Political Rise and Personal Tragedy

Franklin Delano Roosevelt was born in 1882 in Hyde Park, New York, to James and Sara Roosevelt. James Roosevelt was a land-owner and businessman of considerable, but not awesome, wealth. FDR grew up under the watchful eyes of his mother, whose devotion to her only child was considerable, and a host of nannies. At age 14, Franklin's parents sent him to the Groton School, a prestigious boarding school in Massachusetts. At Groton, FDR grew increasingly fond of his distant cousin, Theodore Roosevelt, a rising star in the Republican Party. FDR went on to Harvard College, where he spent more time on the college newspaper than he did on his studies. While at Harvard, FDR apparently declared himself a Democrat and began courting his distant cousin, Eleanor Roosevelt.

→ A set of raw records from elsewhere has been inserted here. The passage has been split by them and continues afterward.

Organism: Cucumis sativus

Inferred computationally, by protein orthology, from the curated rice pathway; names of forms and residue numbers follow that pathway's proteins.

Steps (the source gives no order; links and order are inferred where one step's product is used by another):

Step 1: Formation of EDS1/PAD4 complex
Reaction: LOC101222098 + LOC101214385 -> EDS1/PAD4 complex
Location: cytosol
Activated by: ST
Where:
  EDS1/PAD4 complex = complex of LOC101222098, LOC101214385
  ST = salicylate
Leads to: step 2

Step 2: Nuclear uptake of EDs1/PAD4 complex
Reaction: EDS1/PAD4 complex [cytosol] -> EDS1/PAD4 complex [nucleoplasm]
Leads to: step 3

Step 3: Transcription of ICS1(Os09g0361500)
Outputs: Csa_1G008580
Location: nucleoplasm
Activated by: activated CaM/CBP60g/SARD1 complex | EDS1/PAD4 complex | CPK5/Ca2+/WRKY complex
Inhibited by: activated CaM/CBP60a complex
Where:
  activated CaM/CBP60g/SARD1 complex = complex of LOC101216741, Csa_1G042460, CaM/Ca2+
  CaM/Ca2+ = complex of Ca2+, Ghost homologue of CaM
  activated CaM/CBP60a complex = complex of Csa_1G005690, CaM/Ca2+
  CPK5/Ca2+/WRKY complex = complex of CPK5/Ca2+ complex, Homologues of Os06g0649000
  CPK5/Ca2+ complex = complex of LOC101220131, Ca2+
  Homologues of Os06g0649000 = any of WRKY32, Csa_2G382650, Csa_3G710870

Step 4: Transcription of WRKY 13
Outputs: WRKY47
Location: nucleoplasm
Leads to: step 5

Step 5: Transcription of WRKY42
Outputs: WRKY25
Location: nucleoplasm
Inhibited by: WRKY47

Step 6: SSN2 binds TGA/activated NPR1
Reaction: LOC101210144 + TGA/activated NPR1 -> TGA/NPR1/SSN2 complex
Location: nucleoplasm
Where:
  TGA/activated NPR1 = complex of activated NPR1/NH1, TGA2/4 like
  activated NPR1/NH1 = complex of Ghost homologue of OsNH1/NPR1 like (OS01G0194300), Cu2+, salicylate
  TGA2/4 like = any of Homologues of OS03G0318600, Homologues of OS01G0859500
  Homologues of OS03G0318600 = any of LOC101213210, LOC101219149, Csa_5G624430
  Homologues of OS01G0859500 = any of LOC101223216, Csa_1G162100
  TGA/NPR1/SSN2 complex = complex of TGA/activated NPR1, LOC101210144

Step 7: Cu2+ Salicylic acid activate NPR3/NPR4
Reaction: Csa_4G063470 + Cu2+ + ST -> activated NPR3/NPR4
Location: cytosol
Where:
  activated NPR3/NPR4 = complex of Cu2+, ST, Csa_4G063470

Step 8: SA binds and activates OsMPK6
Reaction: ST + LOC101214254 -> activated MPK6
Location: cytosol
Where:
  activated MPK6 = complex of ST, LOC101214254

Step 9: Homologous recombination DNA repair (BRCA2A like)
Reaction: LOC101215906 + DNA breakage -> Homologous recombination/ DNA repair
Location: nucleoplasm

Step 10: Homologous recombiantion DNA repair (RAD51)
Reaction: LOC101214733 + DNA breakage -> Homologous recombination/ DNA repair
Location: nucleoplasm
Activated by: salicylate

Participating genes (22): Csa_1G005690, Csa_1G008580, Csa_1G042460, Csa_1G162100, Csa_2G382650, Csa_3G710870, Csa_4G063470, Csa_5G624430, LOC101210144, LOC101213210, LOC101214254, LOC101214385, LOC101214733, LOC101215906, LOC101216741, LOC101219149, LOC101220131, LOC101222098, LOC101223216, WRKY25, WRKY32, WRKY47

Pathway: Salicylic acid signaling
Plant Reactome R-CSA-6788019

Parent pathway: Hormone signaling, transport, and metabolism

Franklin and Eleanor were married in New York City in 1905, a few months after FDR began law school at Columbia. Roosevelt had little interest in the law, however, and his attention soon turned to politics. He ran successfully for the New York State Senate in 1910 and was re-elected in 1912. In 1913, he joined the Wilson administration as assistant secretary of the Navy and played a key role in readying the United States for entry into the world war. FDR was roundly praised for his efforts and the leaders of the Democratic Party tabbed him as a Democrat to watch. Indeed, in 1920, the party named him its vice-presidential candidate. Although the ticket of James Cox and FDR lost, FDR's future seemed bright.

Tragedy struck, however, in 1921. Roosevelt contracted polio, a terrifying and incurable disease that left him paralyzed in his legs. Only through an arduous rehabilitation process—and with the support of his wife, his children, and his close confidantes—was FDR able to regain some use of his legs. In the 1920s, he invested a considerable part of his fortune in rehabilitating a spa in Warm Springs, Georgia, whose curative waters aided his own rehabilitation. In later years, the cottage he built there would be called "the Little White House." Though polio devastated FDR physically, his steely will seemed to grow stronger as he fought through his recovery. Eleanor later said of this time: "I know that he had real fear when he was first taken ill, but he learned to surmount it. After that I never heard him say he was afraid of anything."

Successful Governor and Presidential Candidate

FDR's political comeback began in earnest in 1928 when he won the governorship of New York. The crash of the stock market in October 1929 served as a harbinger of tougher times to come and led Governor Roosevelt to focus on combating the state's economic woes. FDR implemented a number of innovative relief and recovery initiatives—unemployment insurance, pensions for the elderly, limits on work hours, and massive public works projects—that established him as a liberal reformer. FDR's efforts also won him reelection as governor in 1930, a rare feat in the midst of depression.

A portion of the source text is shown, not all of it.